# BRD-K60297835_-666_MCF7_6.0_h_10.0_um

Organism: Homo sapiens
Source: Harmonizome dataset LINCS L1000 CMAP Signatures of Differentially Expressed Genes for Small Molecules
Set type: small molecule perturbation
Association: gene-small molecule associations by differential expression of gene following small molecule perturbation
Measurement: gene expression by L1000 assay

Increased expression (74):
1060P11.3, ANXA6, ARG2, ARHGEF2, BEX1, CACNA2D2, CD52, CHI3L1, CHI3L2, COL1A2, CRIP1, CX3CR1, CXCL14, DDIT4, DDX17, DEPP1, DPP4, EFEMP1, EIF5A, ENO1, FABP7, FADS1, FADS2, FAM13A, FOLR1,
FXYD5, GLRX, H1-0, HILPDA, HMOX1, HOPX, IER3, IFI30, ITGB2, KRT19, LAPTM5, LMO3, LXN, LYPD3, MAN1A1, MKNK1, MLLT11, MOXD1, MT1M, NEAT1, NEFL, NELL2, NLGN4X, NTRK2, OLFM1,
PCP4, PCSK1, PNMA2, PTN, PTX3, RAB13, RAPGEF5, RARRES1, RGS2, SLC1A1, SLC25A14, SLC2A6, TAGLN2, TFPI, TIMM9, TMEM100, TMEM45A, TMSB15A, TNFAIP6, TRIM2, UBE2L6, VCAM1, VSIG4, WASF1

Decreased expression (26):
- NFATC3 (nuclear factor of activated T cells 3)
- RRS1 (regulator of ribosome synthesis 1)
- JAG1 (jagged canonical Notch ligand 1)
- KCNN4 (potassium calcium-activated channel subfamily N member 4)
- SFRP1 (secreted frizzled related protein 1)
- S100A2 (S100 calcium binding protein A2)
- MYH10 (myosin heavy chain 10)
- CTSG (cathepsin G)
- KRT17 (keratin 17)
- CXCL13 (C-X-C motif chemokine ligand 13)
- MAP2K3 (mitogen-activated protein kinase kinase 3)
- GALNT3 (polypeptide N-acetylgalactosaminyltransferase 3)
- HBEGF (heparin binding EGF like growth factor)
- TACC1 (transforming acidic coiled-coil containing protein 1)
- CA2 (carbonic anhydrase 2)
- PRKCD (protein kinase C delta)
- TBX2 (T-box transcription factor 2)
- KLK11 (kallikrein related peptidase 11)
- GRWD1 (glutamate rich WD repeat containing 1)
- TNS3 (tensin 3)
- MUC5B (mucin 5B, oligomeric mucus/gel-forming)
- MARCKS (myristoylated alanine rich protein kinase C substrate)
- POU2AF1 (POU class 2 homeobox associating factor 1)
- SMAD7 (SMAD family member 7)
- PDGFA (platelet derived growth factor subunit A)
- ALDH5A1 (aldehyde dehydrogenase 5 family member A1)
LJP005 HEPG2 24H-PD-0325901-0.37
Homo sapiens, Enrichr library LINCS L1000 Chem Pert

Set type: genes differentially expressed after treatment with a drug or compound
Resource: https://clue.io/

Up-regulated or higher (80):
- ABAT (4-aminobutyrate aminotransferase)
- ADGRE5 (adhesion G protein-coupled receptor E5)
- AKR1C1 (aldo-keto reductase family 1 member C1)
- AKR1C2 (aldo-keto reductase family 1 member C2)
- AKR1C3 (aldo-keto reductase family 1 member C3)
- ALDH3A2 (aldehyde dehydrogenase 3 family member A2)
- ALDH6A1 (aldehyde dehydrogenase 6 family member A1)
- ALOX15B (arachidonate 15-lipoxygenase type B)
- AOC1 (amine oxidase copper containing 1)
- ATP2B4 (ATPase plasma membrane Ca2+ transporting 4)
- AUH (AU RNA binding methylglutaconyl-CoA hydratase)
- C5 (complement C5)
- CAPG (capping actin protein, gelsolin like)
- CAT (catalase)
- CBR3 (carbonyl reductase 3)
- CCL5 (C-C motif chemokine ligand 5)
- CCNG2 (cyclin G2)
- CEBPA (CCAAT enhancer binding protein alpha)
- CES1 (carboxylesterase 1)
- CKB (creatine kinase B)
- CLU (clusterin)
- CPS1 (carbamoyl-phosphate synthase 1)
- CREB1 (cAMP responsive element binding protein 1)
- CRYAB (crystallin alpha B)
- CSTA (cystatin A)
- CYB5A (cytochrome b5 type A)
- DACH1 (dachshund family transcription factor 1)
- DBI (diazepam binding inhibitor, acyl-CoA binding protein)
- DDC (dopa decarboxylase)
- DEFB1 (defensin beta 1)
- DSTN (destrin, actin depolymerizing factor)
- EBP (EBP cholestenol delta-isomerase)
- EIF1AY (eukaryotic translation initiation factor 1A Y-linked)
- EPHX1 (epoxide hydrolase 1)
- FADS1 (fatty acid desaturase 1)
- FADS2 (fatty acid desaturase 2)
- FGB (fibrinogen beta chain)
- FGG (fibrinogen gamma chain)
- FOLR1 (folate receptor alpha)
- FOXO4 (forkhead box O4)
- FZD5 (frizzled class receptor 5)
- GATM (glycine amidinotransferase)
- GDPD5 (glycerophosphodiester phosphodiesterase domain containing 5)
- GGH (gamma-glutamyl hydrolase)
- GLUL (glutamate-ammonia ligase)
- GM2A (ganglioside GM2 activator)
- GPNMB (glycoprotein nmb)
- GPX3 (glutathione peroxidase 3)
- GSTA4 (glutathione S-transferase alpha 4)
- HMGCS2 (3-hydroxy-3-methylglutaryl-CoA synthase 2)
- HMOX1 (heme oxygenase 1)
- HSDL2 (hydroxysteroid dehydrogenase like 2)
- IGFBP5 (insulin like growth factor binding protein 5)
- IMPA2 (inositol monophosphatase 2)
- KCNJ16 (potassium inwardly rectifying channel subfamily J member 16)
- KDM5D (lysine demethylase 5D)
- KRT6A (keratin 6A)
- LYST (lysosomal trafficking regulator)
- MINDY1 (MINDY lysine 48 deubiquitinase 1)
- MTSS1 (MTSS I-BAR domain containing 1)
- MYO10 (myosin X)
- NUPR1 (nuclear protein 1, transcriptional regulator)
- PAH (phenylalanine hydroxylase)
- PBX1 (PBX homeobox 1)
- PBX3 (PBX homeobox 3)
- PCK1 (phosphoenolpyruvate carboxykinase 1)
- PDCD4 (programmed cell death 4)
- PHYH (phytanoyl-CoA 2-hydroxylase)
- PIK3R1 (phosphoinositide-3-kinase regulatory subunit 1)
- PLPP3 (phospholipid phosphatase 3)
- PTN (pleiotrophin)
- S100A14 (S100 calcium binding protein A14)
- SATB1 (SATB homeobox 1)
- SELENOP (selenoprotein P)
- SEMA5A (semaphorin 5A)
- SESN1 (sestrin 1)
- SLC7A8 (solute carrier family 7 member 8)
- STXBP1 (syntaxin binding protein 1)
- TMSB15A (thymosin beta 15A)
- TUBA1A (tubulin alpha 1a)

Down-regulated or lower (96):
ABCE1 ADGRG6 AEBP1 AGPAT5 ANGPT2 ANXA3 AREG ARHGDIB ASPN CCDC86 CCN1 CCN2 CCNE2 CD200 CD55 CEMIP2 CFLAR CILP COL10A1 COL11A1 COL1A1 COL3A1 COL5A2 COMP CXCL8
CYCS DCN DPY19L1 DUSP5 DUSP6 EGR3 ELK3 ENC1 ENO1 ERG ESR1 FAM3C FAP FHL2 FILIP1L FOSL1 GCNT3 GLRX GREM1 GRWD1 HSD17B11 HSPA8 ICAM1 IER3 IFI16
IFRD2 INPP1 ITGB5 KRT19 KRT8 LAMB1 LAMP5 LGALS8 LOC100505650 MAFF MAN1A1 MARCKSL1 MTHFD2 NNMT NOLC1 NOP16 NT5E PDLIM3 PELI1 PNO1 PNP RCC1 RGS4 RRM2 SDC1
SERPINB1 SERPINE1 SFRP4 SLC12A2 SLC16A3 SLC20A1 SLC25A32 SLC2A3 SPRY1 SPTBN1 STK17A TFPI TFPI2 TFRC THBS1 THBS2 TM4SF1 TNFRSF12A TRAM2 VCAN ZEB1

________________________________________

In the entries above, take the line containing "- PAH (phenylalanine hydroxylase)" and each later line through the last, and repeat them exactly. Output nothing else.

Answer section:
- PAH (phenylalanine hydroxylase)
- PBX1 (PBX homeobox 1)
- PBX3 (PBX homeobox 3)
- PCK1 (phosphoenolpyruvate carboxykinase 1)
- PDCD4 (programmed cell death 4)
- PHYH (phytanoyl-CoA 2-hydroxylase)
- PIK3R1 (phosphoinositide-3-kinase regulatory subunit 1)
- PLPP3 (phospholipid phosphatase 3)
- PTN (pleiotrophin)
- S100A14 (S100 calcium binding protein A14)
- SATB1 (SATB homeobox 1)
- SELENOP (selenoprotein P)
- SEMA5A (semaphorin 5A)
- SESN1 (sestrin 1)
- SLC7A8 (solute carrier family 7 member 8)
- STXBP1 (syntaxin binding protein 1)
- TMSB15A (thymosin beta 15A)
- TUBA1A (tubulin alpha 1a)

Down-regulated or lower (96):
ABCE1 ADGRG6 AEBP1 AGPAT5 ANGPT2 ANXA3 AREG ARHGDIB ASPN CCDC86 CCN1 CCN2 CCNE2 CD200 CD55 CEMIP2 CFLAR CILP COL10A1 COL11A1 COL1A1 COL3A1 COL5A2 COMP CXCL8
CYCS DCN DPY19L1 DUSP5 DUSP6 EGR3 ELK3 ENC1 ENO1 ERG ESR1 FAM3C FAP FHL2 FILIP1L FOSL1 GCNT3 GLRX GREM1 GRWD1 HSD17B11 HSPA8 ICAM1 IER3 IFI16
IFRD2 INPP1 ITGB5 KRT19 KRT8 LAMB1 LAMP5 LGALS8 LOC100505650 MAFF MAN1A1 MARCKSL1 MTHFD2 NNMT NOLC1 NOP16 NT5E PDLIM3 PELI1 PNO1 PNP RCC1 RGS4 RRM2 SDC1
SERPINB1 SERPINE1 SFRP4 SLC12A2 SLC16A3 SLC20A1 SLC25A32 SLC2A3 SPRY1 SPTBN1 STK17A TFPI TFPI2 TFRC THBS1 THBS2 TM4SF1 TNFRSF12A TRAM2 VCAN ZEB1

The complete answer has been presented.